* **PROVIDED DATA**:
============================================================
U23GAAT: UDP-3-O-(3-hydroxymyristoyl)glucosamine acyltransferase | (R)-3-Hydroxytetradecanoyl-[acyl-carrier protein] + UDP-3-O-(3-hydroxytetradecanoyl)-D-glucosamine → Acyl carrier protein + H+ + UDP-2,3-bis(3-hydroxytetradecanoyl)glucosamine | cytosol | 2.3.1.191 | lpxD [b0179] | -
LPADSS: Lipid A disaccaride synthase | 2,3-Bis(3-hydroxytetradecanoyl)-beta-D-glucosaminyl 1-phosphate + UDP-2,3-bis(3-hydroxytetradecanoyl)glucosamine → H+ + Lipid A Disaccharide + UDP | cytosol | 2.4.1.182 | lpxB [b0182] | -
TDSK: Tetraacyldisaccharide 4'kinase | ATP + Lipid A Disaccharide → ADP + H+ + 2,3,2'3'-Tetrakis(beta-hydroxymyristoyl)-D-glucosaminyl-1,6-beta-D-glucosamine 1,4'-bisphosphate | cytosol | 2.7.1.130 | lpxK [b0915] | -
USHD: UDP-sugar hydrolase | H2O + UDP-2,3-bis(3-hydroxytetradecanoyl)glucosamine → 2 H+ + 2,3-Bis(3-hydroxytetradecanoyl)-beta-D-glucosaminyl 1-phosphate + UMP | cytosol | 3.6.1.54 | lpxH [b0524] | -
EDTXS2: Endotoxin Synthesis (myristoyl transferase) | KDO(2)-lipid IV(A) with laurate + Myristoyl-ACP (n-C14:0ACP) → Acyl carrier protein + KDO(2)-lipid (A) | cytosol | 2.3.1.243 | lpxM [b1855] | -
HEPT1: Heptosyltransferase I (LPS core synthesis) | ADP-L-glycero-D-manno-heptose + KDO(2)-lipid (A) → ADP + H+ + Heptosyl-kdo2-lipidA | cytosol | 2.4 | waaC [b3621] | -
HEPT2: Heptosyltransferase II (LPS core synthesis) | ADP-L-glycero-D-manno-heptose + Heptosyl-kdo2-lipidA → ADP + H+ + Heptosyl-heptosyl-kdo2-lipidA | cytosol | 2 | waaF [b3620] | -
HEPK1: LPS heptose kinase I (LPS core synthesis) | ATP + Heptosyl-heptosyl-kdo2-lipidA → ADP + H+ + Phospho-heptosyl-heptosyl-kdo2-lipidA | cytosol | - | waaP [b3630] | -
HEPT3: Heptosyltransferase III (LPS core synthesis) | ADP-L-glycero-D-manno-heptose + Phospho-heptosyl-heptosyl-kdo2-lipidA → ADP + H+ + Heptosyl-phospho-heptosyl-heptosyl-kdo2-lipidA | cytosol | - | waaQ [b3632] | -
HEPK2: LPS heptose kinase II (LPS core synthesis) | ATP + Heptosyl-phospho-heptosyl-heptosyl-kdo2-lipidA → ADP + H+ + Phospho-heptosyl-phospho-heptosyl-heptosyl-kdo2-lipidA | cytosol | - | waaY [b3625] | -
MOAT3C: 3-deoxy-D-manno-octulosonic acid transferase III (LPS core biosynthesis) | CMP-3-deoxy-D-manno-octulosonate + Phospho-heptosyl-phospho-heptosyl-heptosyl-kdo2-lipidA → CMP + H+ + Kdo-phospho-heptosyl-phospho-heptosyl-heptosyl-kdo2-lipidA | cytosol | - | waaZ [b3624] | -
RHAT1: Rhamnosyltransferase I (LPS core biosynthesis) | DTDP-L-rhamnose + Kdo-phospho-heptosyl-phospho-heptosyl-heptosyl-kdo2-lipidA → DTDP + H+ + Inner core oligosaccharide lipid A (E coli) | cytosol | - | waaS [b3629] | -
GLCTR1: Glucosyltransferase I (LPS core synthesis) | Inner core oligosaccharide lipid A (E coli) + UDPglucose → Glucosyl-inner core oligosaccharide lipid A + H+ + UDP | cytosol | - | waaG [b3631] | -
GALT1: Galactosyltransferase I (LPS core synthesis) | Glucosyl-inner core oligosaccharide lipid A + UDPglucose → Galactosyl-glucosyl-inner core oligosaccharide lipid A + H+ + UDP | cytosol | - | waaB [b3628] | -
============================================================
Would you set down, word for word, the lines from the opening of the entries above through the line with "HEPT3: Heptosyltransferase III", both included, and no others?

U23GAAT: UDP-3-O-(3-hydroxymyristoyl)glucosamine acyltransferase | (R)-3-Hydroxytetradecanoyl-[acyl-carrier protein] + UDP-3-O-(3-hydroxytetradecanoyl)-D-glucosamine → Acyl carrier protein + H+ + UDP-2,3-bis(3-hydroxytetradecanoyl)glucosamine | cytosol | 2.3.1.191 | lpxD [b0179] | -
LPADSS: Lipid A disaccaride synthase | 2,3-Bis(3-hydroxytetradecanoyl)-beta-D-glucosaminyl 1-phosphate + UDP-2,3-bis(3-hydroxytetradecanoyl)glucosamine → H+ + Lipid A Disaccharide + UDP | cytosol | 2.4.1.182 | lpxB [b0182] | -
TDSK: Tetraacyldisaccharide 4'kinase | ATP + Lipid A Disaccharide → ADP + H+ + 2,3,2'3'-Tetrakis(beta-hydroxymyristoyl)-D-glucosaminyl-1,6-beta-D-glucosamine 1,4'-bisphosphate | cytosol | 2.7.1.130 | lpxK [b0915] | -
USHD: UDP-sugar hydrolase | H2O + UDP-2,3-bis(3-hydroxytetradecanoyl)glucosamine → 2 H+ + 2,3-Bis(3-hydroxytetradecanoyl)-beta-D-glucosaminyl 1-phosphate + UMP | cytosol | 3.6.1.54 | lpxH [b0524] | -
EDTXS2: Endotoxin Synthesis (myristoyl transferase) | KDO(2)-lipid IV(A) with laurate + Myristoyl-ACP (n-C14:0ACP) → Acyl carrier protein + KDO(2)-lipid (A) | cytosol | 2.3.1.243 | lpxM [b1855] | -
HEPT1: Heptosyltransferase I (LPS core synthesis) | ADP-L-glycero-D-manno-heptose + KDO(2)-lipid (A) → ADP + H+ + Heptosyl-kdo2-lipidA | cytosol | 2.4 | waaC [b3621] | -
HEPT2: Heptosyltransferase II (LPS core synthesis) | ADP-L-glycero-D-manno-heptose + Heptosyl-kdo2-lipidA → ADP + H+ + Heptosyl-heptosyl-kdo2-lipidA | cytosol | 2 | waaF [b3620] | -
HEPK1: LPS heptose kinase I (LPS core synthesis) | ATP + Heptosyl-heptosyl-kdo2-lipidA → ADP + H+ + Phospho-heptosyl-heptosyl-kdo2-lipidA | cytosol | - | waaP [b3630] | -
HEPT3: Heptosyltransferase III (LPS core synthesis) | ADP-L-glycero-D-manno-heptose + Phospho-heptosyl-heptosyl-kdo2-lipidA → ADP + H+ + Heptosyl-phospho-heptosyl-heptosyl-kdo2-lipidA | cytosol | - | waaQ [b3632] | -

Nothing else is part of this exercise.